§ **Items listed in a dataset**:
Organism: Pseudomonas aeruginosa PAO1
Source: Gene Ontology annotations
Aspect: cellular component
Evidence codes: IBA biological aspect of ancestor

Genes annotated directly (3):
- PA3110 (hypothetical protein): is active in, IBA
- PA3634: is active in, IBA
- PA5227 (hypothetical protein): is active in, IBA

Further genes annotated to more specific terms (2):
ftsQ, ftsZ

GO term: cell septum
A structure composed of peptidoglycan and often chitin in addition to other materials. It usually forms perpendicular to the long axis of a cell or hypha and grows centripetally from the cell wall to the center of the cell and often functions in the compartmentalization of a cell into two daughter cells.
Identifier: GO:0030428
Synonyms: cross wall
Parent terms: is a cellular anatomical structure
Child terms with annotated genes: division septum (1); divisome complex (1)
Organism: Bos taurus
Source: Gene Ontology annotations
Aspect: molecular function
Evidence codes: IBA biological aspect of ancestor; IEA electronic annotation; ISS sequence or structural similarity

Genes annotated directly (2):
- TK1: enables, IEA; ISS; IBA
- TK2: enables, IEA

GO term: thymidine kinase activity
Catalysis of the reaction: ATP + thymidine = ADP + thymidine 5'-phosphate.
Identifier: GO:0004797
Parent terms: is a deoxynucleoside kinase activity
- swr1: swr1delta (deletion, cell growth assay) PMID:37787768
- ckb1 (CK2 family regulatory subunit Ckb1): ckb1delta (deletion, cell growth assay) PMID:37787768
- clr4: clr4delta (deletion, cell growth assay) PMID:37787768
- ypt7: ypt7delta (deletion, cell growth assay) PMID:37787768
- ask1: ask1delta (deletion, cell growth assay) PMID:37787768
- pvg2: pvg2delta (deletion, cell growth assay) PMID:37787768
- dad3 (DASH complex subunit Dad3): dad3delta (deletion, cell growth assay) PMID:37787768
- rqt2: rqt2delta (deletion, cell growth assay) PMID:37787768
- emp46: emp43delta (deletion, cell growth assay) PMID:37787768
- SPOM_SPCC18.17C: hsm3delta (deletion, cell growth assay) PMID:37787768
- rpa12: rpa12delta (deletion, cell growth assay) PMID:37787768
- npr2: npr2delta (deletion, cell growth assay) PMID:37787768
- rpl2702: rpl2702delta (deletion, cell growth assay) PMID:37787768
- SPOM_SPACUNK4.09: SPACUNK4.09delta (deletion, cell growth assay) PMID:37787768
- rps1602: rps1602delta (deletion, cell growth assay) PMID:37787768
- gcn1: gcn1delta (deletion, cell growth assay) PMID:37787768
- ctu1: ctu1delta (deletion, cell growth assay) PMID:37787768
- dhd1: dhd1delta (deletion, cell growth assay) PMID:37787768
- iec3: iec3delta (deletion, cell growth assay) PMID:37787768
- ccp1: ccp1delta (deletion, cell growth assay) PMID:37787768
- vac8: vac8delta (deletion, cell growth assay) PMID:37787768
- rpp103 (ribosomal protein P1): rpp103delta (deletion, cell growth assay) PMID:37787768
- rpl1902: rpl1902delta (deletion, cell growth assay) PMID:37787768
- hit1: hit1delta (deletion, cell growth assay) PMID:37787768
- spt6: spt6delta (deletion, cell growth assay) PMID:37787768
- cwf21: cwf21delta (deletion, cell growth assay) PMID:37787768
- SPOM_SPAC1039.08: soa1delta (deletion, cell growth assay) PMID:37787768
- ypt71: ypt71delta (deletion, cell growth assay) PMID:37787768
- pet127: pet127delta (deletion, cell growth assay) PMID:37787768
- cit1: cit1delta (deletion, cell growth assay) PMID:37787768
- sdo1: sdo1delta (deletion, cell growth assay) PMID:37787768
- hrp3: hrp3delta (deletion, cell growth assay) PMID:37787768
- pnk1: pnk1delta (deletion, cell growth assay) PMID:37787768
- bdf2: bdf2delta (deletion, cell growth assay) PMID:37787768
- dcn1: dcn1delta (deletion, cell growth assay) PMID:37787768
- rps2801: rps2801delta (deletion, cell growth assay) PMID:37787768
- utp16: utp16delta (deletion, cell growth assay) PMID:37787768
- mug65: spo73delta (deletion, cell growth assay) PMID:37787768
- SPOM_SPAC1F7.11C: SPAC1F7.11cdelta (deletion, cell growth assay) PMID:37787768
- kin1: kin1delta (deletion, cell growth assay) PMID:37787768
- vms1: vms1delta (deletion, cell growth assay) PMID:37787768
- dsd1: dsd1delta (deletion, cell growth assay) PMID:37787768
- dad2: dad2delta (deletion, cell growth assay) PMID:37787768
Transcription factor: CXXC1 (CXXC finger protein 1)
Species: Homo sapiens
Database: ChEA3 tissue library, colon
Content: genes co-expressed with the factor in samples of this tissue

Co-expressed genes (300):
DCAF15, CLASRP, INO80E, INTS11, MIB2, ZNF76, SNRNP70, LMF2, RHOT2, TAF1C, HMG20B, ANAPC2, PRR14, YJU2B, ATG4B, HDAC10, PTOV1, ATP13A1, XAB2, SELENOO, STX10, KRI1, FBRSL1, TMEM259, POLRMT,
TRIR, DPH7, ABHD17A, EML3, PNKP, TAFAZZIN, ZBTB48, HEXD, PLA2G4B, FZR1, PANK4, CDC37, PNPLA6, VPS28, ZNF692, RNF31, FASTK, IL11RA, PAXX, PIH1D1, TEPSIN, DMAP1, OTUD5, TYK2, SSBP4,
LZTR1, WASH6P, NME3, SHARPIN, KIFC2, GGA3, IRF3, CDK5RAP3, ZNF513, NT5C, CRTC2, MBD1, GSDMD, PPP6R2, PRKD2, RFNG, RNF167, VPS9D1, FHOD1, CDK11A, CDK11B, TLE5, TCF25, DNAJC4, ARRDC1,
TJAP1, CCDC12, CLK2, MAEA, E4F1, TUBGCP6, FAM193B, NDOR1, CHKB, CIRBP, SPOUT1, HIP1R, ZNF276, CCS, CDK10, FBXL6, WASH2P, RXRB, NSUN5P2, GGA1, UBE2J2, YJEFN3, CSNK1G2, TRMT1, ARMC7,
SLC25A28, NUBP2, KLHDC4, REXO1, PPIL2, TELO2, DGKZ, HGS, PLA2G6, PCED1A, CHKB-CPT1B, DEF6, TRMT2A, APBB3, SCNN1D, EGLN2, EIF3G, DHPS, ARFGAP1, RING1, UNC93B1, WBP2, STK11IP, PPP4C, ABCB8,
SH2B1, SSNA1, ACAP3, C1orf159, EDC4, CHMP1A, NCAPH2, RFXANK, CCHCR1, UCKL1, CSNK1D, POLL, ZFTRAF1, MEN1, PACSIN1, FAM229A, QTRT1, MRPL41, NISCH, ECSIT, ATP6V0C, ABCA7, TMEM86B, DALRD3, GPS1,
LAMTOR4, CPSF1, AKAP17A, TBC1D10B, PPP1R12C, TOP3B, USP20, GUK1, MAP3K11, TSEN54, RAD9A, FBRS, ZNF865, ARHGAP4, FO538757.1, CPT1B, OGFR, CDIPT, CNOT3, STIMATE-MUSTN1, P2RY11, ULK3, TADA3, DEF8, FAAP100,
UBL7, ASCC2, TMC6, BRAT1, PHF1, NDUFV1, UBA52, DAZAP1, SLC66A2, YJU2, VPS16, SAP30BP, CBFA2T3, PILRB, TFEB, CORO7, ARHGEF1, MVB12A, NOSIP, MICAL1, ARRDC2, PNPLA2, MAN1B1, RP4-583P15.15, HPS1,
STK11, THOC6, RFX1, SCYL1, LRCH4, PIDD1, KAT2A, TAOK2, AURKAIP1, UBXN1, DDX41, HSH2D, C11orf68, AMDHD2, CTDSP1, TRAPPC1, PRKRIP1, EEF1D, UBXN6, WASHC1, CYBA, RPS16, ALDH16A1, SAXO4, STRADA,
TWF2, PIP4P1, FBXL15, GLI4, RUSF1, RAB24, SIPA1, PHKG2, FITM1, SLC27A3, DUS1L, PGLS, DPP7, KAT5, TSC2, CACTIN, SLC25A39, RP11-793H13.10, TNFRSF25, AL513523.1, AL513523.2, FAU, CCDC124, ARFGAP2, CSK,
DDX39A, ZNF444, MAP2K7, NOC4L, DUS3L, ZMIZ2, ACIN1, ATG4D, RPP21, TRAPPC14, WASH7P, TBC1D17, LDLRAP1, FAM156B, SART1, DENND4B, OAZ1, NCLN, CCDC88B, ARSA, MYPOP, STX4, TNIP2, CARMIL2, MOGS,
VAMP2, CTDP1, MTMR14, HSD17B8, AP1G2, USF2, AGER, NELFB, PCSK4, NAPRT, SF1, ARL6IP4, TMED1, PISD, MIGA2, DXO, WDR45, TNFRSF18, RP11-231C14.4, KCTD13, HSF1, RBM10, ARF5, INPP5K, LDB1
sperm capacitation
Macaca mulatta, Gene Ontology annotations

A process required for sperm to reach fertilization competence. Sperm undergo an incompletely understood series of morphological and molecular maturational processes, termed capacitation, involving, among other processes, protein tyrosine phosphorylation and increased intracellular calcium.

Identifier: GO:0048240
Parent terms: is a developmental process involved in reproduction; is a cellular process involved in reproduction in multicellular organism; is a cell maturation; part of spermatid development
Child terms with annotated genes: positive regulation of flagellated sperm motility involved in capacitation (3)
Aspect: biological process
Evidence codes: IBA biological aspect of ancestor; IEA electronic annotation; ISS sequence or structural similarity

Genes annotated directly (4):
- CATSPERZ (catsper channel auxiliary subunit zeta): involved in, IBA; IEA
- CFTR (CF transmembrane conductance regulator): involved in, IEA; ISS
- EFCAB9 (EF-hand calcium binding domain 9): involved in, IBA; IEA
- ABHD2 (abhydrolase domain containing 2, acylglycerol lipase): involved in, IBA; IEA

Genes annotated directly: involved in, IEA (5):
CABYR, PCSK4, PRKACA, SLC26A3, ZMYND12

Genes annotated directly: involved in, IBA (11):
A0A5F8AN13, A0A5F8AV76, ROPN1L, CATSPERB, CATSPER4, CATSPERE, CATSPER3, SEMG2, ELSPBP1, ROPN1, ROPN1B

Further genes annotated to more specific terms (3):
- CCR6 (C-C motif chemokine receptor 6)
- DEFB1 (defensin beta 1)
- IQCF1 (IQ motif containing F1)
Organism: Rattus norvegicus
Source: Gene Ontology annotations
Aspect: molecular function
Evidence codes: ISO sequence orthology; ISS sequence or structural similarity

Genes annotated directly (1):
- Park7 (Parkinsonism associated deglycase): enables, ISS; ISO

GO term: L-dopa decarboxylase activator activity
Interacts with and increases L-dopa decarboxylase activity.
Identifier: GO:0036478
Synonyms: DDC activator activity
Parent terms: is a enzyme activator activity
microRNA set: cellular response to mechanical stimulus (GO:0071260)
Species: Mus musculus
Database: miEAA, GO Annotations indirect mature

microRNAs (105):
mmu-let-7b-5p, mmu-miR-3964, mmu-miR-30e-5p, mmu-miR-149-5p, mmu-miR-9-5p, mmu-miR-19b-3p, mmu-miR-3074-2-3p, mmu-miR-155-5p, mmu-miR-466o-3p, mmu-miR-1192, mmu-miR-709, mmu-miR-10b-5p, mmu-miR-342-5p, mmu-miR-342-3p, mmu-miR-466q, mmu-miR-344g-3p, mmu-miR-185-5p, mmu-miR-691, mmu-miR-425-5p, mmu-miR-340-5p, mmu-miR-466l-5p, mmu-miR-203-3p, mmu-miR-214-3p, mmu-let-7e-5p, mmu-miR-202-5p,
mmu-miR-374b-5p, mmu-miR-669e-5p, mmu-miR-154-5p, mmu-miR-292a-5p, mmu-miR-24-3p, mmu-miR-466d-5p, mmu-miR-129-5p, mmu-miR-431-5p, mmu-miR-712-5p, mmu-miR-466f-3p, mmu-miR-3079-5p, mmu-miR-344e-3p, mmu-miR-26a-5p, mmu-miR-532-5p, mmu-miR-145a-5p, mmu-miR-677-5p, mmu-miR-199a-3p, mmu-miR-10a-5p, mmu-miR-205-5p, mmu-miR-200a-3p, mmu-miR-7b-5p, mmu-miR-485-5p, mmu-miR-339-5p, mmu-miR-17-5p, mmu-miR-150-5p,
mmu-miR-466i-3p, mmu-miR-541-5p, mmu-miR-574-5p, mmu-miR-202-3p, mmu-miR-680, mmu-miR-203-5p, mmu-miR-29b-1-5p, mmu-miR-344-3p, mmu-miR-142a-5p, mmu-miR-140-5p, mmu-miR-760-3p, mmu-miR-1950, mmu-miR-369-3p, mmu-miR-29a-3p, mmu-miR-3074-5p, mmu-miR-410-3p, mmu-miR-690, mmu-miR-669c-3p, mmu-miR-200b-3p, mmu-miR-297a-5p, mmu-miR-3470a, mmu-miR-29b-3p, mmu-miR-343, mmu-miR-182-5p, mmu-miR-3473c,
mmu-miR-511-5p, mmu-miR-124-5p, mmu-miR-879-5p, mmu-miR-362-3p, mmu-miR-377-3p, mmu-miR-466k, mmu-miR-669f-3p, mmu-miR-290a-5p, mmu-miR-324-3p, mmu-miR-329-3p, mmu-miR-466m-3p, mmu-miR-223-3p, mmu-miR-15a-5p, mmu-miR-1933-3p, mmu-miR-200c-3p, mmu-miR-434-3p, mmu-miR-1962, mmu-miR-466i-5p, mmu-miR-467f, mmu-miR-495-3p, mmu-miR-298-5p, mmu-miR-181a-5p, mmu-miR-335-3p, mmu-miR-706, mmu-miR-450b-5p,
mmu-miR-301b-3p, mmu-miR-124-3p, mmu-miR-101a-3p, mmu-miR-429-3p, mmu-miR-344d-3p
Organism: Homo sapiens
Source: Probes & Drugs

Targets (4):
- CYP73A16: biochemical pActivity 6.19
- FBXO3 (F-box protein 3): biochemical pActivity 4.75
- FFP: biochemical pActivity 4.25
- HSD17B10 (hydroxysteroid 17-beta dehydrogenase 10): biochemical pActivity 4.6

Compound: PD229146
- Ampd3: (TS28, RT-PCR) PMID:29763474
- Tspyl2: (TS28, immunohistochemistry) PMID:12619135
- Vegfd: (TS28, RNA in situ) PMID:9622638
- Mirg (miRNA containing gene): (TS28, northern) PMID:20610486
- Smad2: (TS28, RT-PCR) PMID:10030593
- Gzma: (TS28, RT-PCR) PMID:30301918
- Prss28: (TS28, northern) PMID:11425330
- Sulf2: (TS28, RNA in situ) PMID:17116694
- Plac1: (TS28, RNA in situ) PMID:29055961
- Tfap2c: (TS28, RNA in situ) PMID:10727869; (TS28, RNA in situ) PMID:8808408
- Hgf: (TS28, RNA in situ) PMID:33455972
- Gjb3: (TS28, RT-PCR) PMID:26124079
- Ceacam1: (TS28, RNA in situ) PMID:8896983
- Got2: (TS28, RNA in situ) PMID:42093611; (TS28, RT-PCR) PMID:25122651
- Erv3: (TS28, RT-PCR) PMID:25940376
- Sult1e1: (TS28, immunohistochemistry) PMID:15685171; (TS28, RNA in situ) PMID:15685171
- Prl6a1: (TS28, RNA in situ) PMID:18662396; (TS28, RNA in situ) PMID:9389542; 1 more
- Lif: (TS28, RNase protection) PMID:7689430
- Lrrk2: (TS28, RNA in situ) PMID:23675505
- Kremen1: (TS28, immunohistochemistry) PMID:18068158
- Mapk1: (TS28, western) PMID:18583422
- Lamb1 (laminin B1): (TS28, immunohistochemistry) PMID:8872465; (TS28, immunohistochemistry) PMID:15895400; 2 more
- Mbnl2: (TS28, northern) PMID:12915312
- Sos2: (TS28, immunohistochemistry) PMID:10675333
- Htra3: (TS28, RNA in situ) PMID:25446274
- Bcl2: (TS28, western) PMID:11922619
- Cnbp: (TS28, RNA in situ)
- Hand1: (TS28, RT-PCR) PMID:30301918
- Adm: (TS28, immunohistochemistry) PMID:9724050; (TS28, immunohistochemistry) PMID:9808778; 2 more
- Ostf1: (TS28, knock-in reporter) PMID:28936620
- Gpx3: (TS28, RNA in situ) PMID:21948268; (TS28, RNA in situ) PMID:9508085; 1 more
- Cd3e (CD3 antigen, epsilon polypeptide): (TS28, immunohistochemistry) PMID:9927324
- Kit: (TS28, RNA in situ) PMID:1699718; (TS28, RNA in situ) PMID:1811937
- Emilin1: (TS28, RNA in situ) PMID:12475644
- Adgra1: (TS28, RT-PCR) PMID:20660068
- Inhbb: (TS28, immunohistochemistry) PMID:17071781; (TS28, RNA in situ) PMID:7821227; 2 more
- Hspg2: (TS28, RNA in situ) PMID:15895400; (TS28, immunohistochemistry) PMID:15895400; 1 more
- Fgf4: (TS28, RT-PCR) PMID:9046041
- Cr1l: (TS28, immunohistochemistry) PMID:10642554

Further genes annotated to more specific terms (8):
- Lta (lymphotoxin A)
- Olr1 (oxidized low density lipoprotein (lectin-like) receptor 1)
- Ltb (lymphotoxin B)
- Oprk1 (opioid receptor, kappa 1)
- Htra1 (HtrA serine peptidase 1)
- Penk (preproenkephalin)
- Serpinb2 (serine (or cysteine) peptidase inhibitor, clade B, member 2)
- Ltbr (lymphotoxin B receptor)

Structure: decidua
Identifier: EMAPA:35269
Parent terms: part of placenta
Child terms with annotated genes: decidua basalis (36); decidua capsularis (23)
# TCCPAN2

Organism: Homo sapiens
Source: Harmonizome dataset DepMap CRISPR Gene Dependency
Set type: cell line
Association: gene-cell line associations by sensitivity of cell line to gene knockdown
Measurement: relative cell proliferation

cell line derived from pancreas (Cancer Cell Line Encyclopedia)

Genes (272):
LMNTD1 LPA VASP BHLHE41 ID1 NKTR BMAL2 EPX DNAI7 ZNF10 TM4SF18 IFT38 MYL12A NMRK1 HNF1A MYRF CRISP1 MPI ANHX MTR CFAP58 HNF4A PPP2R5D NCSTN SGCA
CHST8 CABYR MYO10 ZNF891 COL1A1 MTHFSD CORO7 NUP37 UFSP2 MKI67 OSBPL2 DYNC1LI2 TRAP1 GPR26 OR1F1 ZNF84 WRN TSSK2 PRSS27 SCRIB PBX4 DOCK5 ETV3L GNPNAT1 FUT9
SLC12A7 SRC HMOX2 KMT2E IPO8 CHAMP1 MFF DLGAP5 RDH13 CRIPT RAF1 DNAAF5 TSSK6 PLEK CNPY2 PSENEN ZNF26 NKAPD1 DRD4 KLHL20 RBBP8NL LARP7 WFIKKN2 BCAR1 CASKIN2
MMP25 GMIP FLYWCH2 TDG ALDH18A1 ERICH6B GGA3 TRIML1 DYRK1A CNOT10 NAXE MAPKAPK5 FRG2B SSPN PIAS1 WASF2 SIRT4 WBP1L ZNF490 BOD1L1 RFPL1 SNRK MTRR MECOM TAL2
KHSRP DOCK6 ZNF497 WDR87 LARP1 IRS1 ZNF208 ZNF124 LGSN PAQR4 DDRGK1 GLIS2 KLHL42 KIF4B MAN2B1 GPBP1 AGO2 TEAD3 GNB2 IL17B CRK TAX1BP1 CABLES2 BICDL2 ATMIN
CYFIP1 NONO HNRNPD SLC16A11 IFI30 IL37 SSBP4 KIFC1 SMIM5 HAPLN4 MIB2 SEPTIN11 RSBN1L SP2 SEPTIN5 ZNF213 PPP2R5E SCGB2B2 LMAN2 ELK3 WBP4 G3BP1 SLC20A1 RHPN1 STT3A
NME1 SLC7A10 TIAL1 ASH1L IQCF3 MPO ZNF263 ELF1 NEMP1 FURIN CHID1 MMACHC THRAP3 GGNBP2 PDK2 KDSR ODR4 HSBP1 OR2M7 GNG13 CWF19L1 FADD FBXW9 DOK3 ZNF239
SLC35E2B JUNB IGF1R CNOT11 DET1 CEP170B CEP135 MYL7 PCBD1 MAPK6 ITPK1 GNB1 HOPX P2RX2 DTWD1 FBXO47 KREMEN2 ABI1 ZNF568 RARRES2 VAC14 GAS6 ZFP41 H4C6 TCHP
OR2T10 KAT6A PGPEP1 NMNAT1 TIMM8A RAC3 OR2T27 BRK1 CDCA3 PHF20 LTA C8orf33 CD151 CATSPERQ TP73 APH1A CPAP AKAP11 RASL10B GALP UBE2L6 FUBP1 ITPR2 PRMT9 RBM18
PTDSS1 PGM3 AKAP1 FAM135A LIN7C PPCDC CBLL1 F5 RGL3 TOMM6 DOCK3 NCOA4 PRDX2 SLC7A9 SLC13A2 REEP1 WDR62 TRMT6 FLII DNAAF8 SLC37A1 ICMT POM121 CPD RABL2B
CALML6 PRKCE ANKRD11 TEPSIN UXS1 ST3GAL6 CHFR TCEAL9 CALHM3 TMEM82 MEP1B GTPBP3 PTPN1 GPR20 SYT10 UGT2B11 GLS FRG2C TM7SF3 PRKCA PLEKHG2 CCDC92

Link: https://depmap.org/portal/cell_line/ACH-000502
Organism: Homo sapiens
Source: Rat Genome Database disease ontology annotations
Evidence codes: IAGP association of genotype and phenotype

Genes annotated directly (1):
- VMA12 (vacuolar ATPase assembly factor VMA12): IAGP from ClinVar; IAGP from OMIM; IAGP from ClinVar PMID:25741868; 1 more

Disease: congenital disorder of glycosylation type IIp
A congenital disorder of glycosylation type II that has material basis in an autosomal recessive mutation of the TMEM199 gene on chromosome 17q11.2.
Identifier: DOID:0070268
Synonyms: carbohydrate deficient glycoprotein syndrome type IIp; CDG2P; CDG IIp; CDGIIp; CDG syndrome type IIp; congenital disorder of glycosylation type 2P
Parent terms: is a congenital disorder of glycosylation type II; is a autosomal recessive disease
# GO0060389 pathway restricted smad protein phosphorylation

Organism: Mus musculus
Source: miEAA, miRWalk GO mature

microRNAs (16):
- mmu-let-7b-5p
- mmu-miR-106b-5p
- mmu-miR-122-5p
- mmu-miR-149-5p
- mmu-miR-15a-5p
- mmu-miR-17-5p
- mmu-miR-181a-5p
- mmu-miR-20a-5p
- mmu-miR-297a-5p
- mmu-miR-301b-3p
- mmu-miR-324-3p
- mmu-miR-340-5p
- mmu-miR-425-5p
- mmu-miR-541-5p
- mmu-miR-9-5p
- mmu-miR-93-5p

§ **Activity**: Scan the lines above for the word "complex". Return each one that has it.

§ **Solution**:
Child terms with annotated genes: division septum (1); divisome complex (1)
- dad3 (DASH complex subunit Dad3): dad3delta (deletion, cell growth assay) PMID:37787768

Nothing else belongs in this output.